YOUR ASSIGNMENT: Given the entries that follow, write out exactly the lines starting at the one containing "# neuronal ribonucleoprotein" and ending at the one containing "Gene set: negative", both ends included, and only those.

EXERCISE MATERIAL:
=== Section Start ===
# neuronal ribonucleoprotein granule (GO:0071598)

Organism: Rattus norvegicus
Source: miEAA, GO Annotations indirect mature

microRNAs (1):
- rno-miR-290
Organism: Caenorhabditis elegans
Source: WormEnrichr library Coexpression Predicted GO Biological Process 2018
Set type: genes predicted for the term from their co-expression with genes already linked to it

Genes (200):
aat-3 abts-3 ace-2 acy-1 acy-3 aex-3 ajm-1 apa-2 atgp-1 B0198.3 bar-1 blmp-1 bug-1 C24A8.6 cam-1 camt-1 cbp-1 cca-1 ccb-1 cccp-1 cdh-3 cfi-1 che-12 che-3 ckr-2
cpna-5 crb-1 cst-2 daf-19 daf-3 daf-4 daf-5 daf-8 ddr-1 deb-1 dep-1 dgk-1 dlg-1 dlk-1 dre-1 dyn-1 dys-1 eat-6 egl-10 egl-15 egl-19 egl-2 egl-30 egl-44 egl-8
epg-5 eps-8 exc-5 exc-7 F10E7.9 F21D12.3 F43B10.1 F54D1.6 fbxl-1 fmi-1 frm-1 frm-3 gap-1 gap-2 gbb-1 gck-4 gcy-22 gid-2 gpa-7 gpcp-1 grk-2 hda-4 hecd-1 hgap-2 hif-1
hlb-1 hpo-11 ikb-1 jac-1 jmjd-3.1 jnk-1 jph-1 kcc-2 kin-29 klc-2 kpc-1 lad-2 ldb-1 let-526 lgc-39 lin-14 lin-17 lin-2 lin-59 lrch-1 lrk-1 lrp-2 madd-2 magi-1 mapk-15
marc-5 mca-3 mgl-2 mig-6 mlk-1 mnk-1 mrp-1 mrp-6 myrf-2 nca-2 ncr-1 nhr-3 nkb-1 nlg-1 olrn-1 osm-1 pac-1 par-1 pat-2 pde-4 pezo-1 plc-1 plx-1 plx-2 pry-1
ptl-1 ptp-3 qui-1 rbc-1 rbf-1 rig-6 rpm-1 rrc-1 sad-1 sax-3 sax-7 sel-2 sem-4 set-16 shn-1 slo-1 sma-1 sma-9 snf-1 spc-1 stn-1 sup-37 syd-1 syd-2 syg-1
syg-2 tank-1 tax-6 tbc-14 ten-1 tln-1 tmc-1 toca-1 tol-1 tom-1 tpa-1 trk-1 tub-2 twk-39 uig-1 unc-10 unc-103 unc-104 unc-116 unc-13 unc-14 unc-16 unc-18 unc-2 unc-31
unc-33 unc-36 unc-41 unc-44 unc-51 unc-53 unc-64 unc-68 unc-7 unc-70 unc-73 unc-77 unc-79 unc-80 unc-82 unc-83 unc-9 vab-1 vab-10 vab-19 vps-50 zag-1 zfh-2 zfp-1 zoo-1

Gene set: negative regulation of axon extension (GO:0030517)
=== Section End ===
=== Section Start ===
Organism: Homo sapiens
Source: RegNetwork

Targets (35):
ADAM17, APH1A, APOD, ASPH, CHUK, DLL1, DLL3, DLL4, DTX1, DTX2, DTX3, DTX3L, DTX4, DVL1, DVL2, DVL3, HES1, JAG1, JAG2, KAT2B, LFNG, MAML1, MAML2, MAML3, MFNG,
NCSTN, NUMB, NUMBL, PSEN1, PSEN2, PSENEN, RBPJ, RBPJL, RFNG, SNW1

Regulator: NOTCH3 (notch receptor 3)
=== Section End ===
=== Section Start ===
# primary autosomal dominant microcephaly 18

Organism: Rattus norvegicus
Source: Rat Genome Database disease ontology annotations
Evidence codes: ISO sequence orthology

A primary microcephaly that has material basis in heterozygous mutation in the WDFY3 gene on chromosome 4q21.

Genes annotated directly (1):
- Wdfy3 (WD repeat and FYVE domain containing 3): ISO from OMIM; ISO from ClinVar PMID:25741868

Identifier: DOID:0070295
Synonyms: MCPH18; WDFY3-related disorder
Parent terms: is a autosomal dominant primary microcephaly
=== Section End ===
ANSWER TO THE EXERCISE:
# neuronal ribonucleoprotein granule (GO:0071598)

Organism: Rattus norvegicus
Source: miEAA, GO Annotations indirect mature

microRNAs (1):
- rno-miR-290
Organism: Caenorhabditis elegans
Source: WormEnrichr library Coexpression Predicted GO Biological Process 2018
Set type: genes predicted for the term from their co-expression with genes already linked to it

Genes (200):
aat-3 abts-3 ace-2 acy-1 acy-3 aex-3 ajm-1 apa-2 atgp-1 B0198.3 bar-1 blmp-1 bug-1 C24A8.6 cam-1 camt-1 cbp-1 cca-1 ccb-1 cccp-1 cdh-3 cfi-1 che-12 che-3 ckr-2
cpna-5 crb-1 cst-2 daf-19 daf-3 daf-4 daf-5 daf-8 ddr-1 deb-1 dep-1 dgk-1 dlg-1 dlk-1 dre-1 dyn-1 dys-1 eat-6 egl-10 egl-15 egl-19 egl-2 egl-30 egl-44 egl-8
epg-5 eps-8 exc-5 exc-7 F10E7.9 F21D12.3 F43B10.1 F54D1.6 fbxl-1 fmi-1 frm-1 frm-3 gap-1 gap-2 gbb-1 gck-4 gcy-22 gid-2 gpa-7 gpcp-1 grk-2 hda-4 hecd-1 hgap-2 hif-1
hlb-1 hpo-11 ikb-1 jac-1 jmjd-3.1 jnk-1 jph-1 kcc-2 kin-29 klc-2 kpc-1 lad-2 ldb-1 let-526 lgc-39 lin-14 lin-17 lin-2 lin-59 lrch-1 lrk-1 lrp-2 madd-2 magi-1 mapk-15
marc-5 mca-3 mgl-2 mig-6 mlk-1 mnk-1 mrp-1 mrp-6 myrf-2 nca-2 ncr-1 nhr-3 nkb-1 nlg-1 olrn-1 osm-1 pac-1 par-1 pat-2 pde-4 pezo-1 plc-1 plx-1 plx-2 pry-1
ptl-1 ptp-3 qui-1 rbc-1 rbf-1 rig-6 rpm-1 rrc-1 sad-1 sax-3 sax-7 sel-2 sem-4 set-16 shn-1 slo-1 sma-1 sma-9 snf-1 spc-1 stn-1 sup-37 syd-1 syd-2 syg-1
syg-2 tank-1 tax-6 tbc-14 ten-1 tln-1 tmc-1 toca-1 tol-1 tom-1 tpa-1 trk-1 tub-2 twk-39 uig-1 unc-10 unc-103 unc-104 unc-116 unc-13 unc-14 unc-16 unc-18 unc-2 unc-31
unc-33 unc-36 unc-41 unc-44 unc-51 unc-53 unc-64 unc-68 unc-7 unc-70 unc-73 unc-77 unc-79 unc-80 unc-82 unc-83 unc-9 vab-1 vab-10 vab-19 vps-50 zag-1 zfh-2 zfp-1 zoo-1

Gene set: negative regulation of axon extension (GO:0030517)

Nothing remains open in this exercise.